Your answer must consist of exactly the lines below, starting with the line with "1.14.13.220" and going on through the line with "R11384 Aurachin C", and nothing else.

# Dataset
■ ■ ■ ■

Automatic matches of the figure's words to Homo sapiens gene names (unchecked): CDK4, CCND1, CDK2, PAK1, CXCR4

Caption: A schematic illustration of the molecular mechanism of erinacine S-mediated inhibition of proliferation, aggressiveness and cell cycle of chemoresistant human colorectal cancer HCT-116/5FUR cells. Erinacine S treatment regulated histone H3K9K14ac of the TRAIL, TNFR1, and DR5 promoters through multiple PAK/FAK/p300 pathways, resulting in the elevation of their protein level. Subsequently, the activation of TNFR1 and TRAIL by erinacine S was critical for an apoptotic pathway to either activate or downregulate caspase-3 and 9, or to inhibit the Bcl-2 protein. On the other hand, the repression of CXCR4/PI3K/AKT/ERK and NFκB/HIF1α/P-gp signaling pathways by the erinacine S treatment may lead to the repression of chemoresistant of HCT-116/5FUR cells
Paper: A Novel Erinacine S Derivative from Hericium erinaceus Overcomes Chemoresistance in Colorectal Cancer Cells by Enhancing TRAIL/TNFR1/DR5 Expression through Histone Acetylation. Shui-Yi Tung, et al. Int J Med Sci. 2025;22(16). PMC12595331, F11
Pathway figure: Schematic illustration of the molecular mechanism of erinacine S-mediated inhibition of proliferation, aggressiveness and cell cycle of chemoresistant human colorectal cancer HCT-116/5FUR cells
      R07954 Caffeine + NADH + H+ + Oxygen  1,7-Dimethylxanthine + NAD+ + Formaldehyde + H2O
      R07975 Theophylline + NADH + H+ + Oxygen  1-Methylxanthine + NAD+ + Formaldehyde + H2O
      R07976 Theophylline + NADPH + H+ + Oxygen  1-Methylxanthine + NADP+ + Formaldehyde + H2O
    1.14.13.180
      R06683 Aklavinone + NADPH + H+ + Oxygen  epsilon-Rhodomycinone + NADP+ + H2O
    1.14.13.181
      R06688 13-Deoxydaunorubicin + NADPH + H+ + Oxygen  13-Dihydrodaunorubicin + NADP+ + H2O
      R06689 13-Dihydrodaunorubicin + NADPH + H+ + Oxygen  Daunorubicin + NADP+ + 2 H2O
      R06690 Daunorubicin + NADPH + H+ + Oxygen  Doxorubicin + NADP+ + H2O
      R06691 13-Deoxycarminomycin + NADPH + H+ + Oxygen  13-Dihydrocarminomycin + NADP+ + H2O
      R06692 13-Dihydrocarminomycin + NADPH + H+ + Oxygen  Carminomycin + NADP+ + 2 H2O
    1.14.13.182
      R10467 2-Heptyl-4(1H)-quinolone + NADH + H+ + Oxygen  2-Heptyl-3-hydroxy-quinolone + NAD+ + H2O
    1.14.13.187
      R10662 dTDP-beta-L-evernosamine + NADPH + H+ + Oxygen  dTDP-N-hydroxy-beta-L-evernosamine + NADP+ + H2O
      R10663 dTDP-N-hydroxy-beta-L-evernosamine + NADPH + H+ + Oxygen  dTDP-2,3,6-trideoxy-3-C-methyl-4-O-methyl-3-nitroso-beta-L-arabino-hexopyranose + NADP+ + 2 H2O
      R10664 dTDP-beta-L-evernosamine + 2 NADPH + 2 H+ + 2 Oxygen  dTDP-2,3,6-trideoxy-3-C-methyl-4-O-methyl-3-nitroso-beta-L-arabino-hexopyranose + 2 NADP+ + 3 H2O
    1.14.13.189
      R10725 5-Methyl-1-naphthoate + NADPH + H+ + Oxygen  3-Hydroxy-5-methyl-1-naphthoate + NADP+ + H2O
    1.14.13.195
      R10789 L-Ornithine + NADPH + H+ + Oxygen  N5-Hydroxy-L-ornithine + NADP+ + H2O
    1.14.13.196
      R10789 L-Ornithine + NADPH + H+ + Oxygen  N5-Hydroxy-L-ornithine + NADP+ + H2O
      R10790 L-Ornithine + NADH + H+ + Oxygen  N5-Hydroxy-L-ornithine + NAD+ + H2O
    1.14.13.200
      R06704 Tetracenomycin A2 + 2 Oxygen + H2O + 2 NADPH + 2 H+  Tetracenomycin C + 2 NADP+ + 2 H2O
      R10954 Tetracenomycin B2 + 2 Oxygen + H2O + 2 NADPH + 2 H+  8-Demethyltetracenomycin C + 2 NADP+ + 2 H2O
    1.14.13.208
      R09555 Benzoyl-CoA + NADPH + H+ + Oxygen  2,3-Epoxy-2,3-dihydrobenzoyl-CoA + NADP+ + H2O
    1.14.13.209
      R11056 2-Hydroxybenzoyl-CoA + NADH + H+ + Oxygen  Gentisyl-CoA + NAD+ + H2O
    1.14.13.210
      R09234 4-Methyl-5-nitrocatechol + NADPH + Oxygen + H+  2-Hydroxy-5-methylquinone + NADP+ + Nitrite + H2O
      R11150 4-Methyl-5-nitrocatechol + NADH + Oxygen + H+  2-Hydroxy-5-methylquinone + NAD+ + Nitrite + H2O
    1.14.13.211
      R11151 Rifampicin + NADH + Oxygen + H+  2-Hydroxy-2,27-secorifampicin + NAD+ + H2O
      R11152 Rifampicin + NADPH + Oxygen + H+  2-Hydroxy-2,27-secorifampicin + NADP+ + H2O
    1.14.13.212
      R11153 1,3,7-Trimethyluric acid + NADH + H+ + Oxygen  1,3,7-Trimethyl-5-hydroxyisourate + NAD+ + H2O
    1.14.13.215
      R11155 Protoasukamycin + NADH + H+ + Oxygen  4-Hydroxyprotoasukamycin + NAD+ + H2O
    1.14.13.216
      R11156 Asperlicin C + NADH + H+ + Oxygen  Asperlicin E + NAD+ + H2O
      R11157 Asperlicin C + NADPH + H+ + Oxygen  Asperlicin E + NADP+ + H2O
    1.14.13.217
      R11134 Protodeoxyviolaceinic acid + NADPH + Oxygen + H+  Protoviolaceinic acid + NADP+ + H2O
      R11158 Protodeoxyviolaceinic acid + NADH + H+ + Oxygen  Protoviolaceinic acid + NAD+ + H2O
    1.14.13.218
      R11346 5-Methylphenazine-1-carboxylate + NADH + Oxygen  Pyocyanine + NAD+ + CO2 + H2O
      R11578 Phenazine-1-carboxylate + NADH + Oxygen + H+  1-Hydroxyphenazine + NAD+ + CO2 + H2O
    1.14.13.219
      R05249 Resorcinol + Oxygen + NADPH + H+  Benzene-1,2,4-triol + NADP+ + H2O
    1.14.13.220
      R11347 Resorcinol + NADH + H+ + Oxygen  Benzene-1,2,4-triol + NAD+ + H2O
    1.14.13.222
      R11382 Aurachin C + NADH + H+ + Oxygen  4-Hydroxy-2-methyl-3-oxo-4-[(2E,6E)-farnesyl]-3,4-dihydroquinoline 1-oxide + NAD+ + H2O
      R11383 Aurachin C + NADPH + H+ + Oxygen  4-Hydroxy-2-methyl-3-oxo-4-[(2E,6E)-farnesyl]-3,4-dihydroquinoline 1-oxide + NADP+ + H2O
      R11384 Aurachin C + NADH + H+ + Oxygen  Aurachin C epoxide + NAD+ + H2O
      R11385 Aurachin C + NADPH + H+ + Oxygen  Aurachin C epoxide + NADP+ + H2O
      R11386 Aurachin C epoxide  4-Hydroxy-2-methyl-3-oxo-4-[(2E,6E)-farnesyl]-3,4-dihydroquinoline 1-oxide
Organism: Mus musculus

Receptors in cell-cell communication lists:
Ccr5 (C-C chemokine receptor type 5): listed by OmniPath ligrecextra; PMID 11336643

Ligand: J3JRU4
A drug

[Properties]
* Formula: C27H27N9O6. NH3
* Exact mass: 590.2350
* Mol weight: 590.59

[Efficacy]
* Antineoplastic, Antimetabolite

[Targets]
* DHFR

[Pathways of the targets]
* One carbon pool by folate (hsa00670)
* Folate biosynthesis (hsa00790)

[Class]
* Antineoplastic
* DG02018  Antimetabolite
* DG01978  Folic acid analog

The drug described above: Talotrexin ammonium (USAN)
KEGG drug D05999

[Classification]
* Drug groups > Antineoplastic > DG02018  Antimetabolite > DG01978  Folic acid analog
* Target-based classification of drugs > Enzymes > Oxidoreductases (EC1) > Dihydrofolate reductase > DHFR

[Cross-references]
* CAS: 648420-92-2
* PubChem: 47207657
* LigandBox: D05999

■ ■ ■ ■

# Task solution
    1.14.13.220
      R11347 Resorcinol + NADH + H+ + Oxygen  Benzene-1,2,4-triol + NAD+ + H2O
    1.14.13.222
      R11382 Aurachin C + NADH + H+ + Oxygen  4-Hydroxy-2-methyl-3-oxo-4-[(2E,6E)-farnesyl]-3,4-dihydroquinoline 1-oxide + NAD+ + H2O
      R11383 Aurachin C + NADPH + H+ + Oxygen  4-Hydroxy-2-methyl-3-oxo-4-[(2E,6E)-farnesyl]-3,4-dihydroquinoline 1-oxide + NADP+ + H2O
      R11384 Aurachin C + NADH + H+ + Oxygen  Aurachin C epoxide + NAD+ + H2O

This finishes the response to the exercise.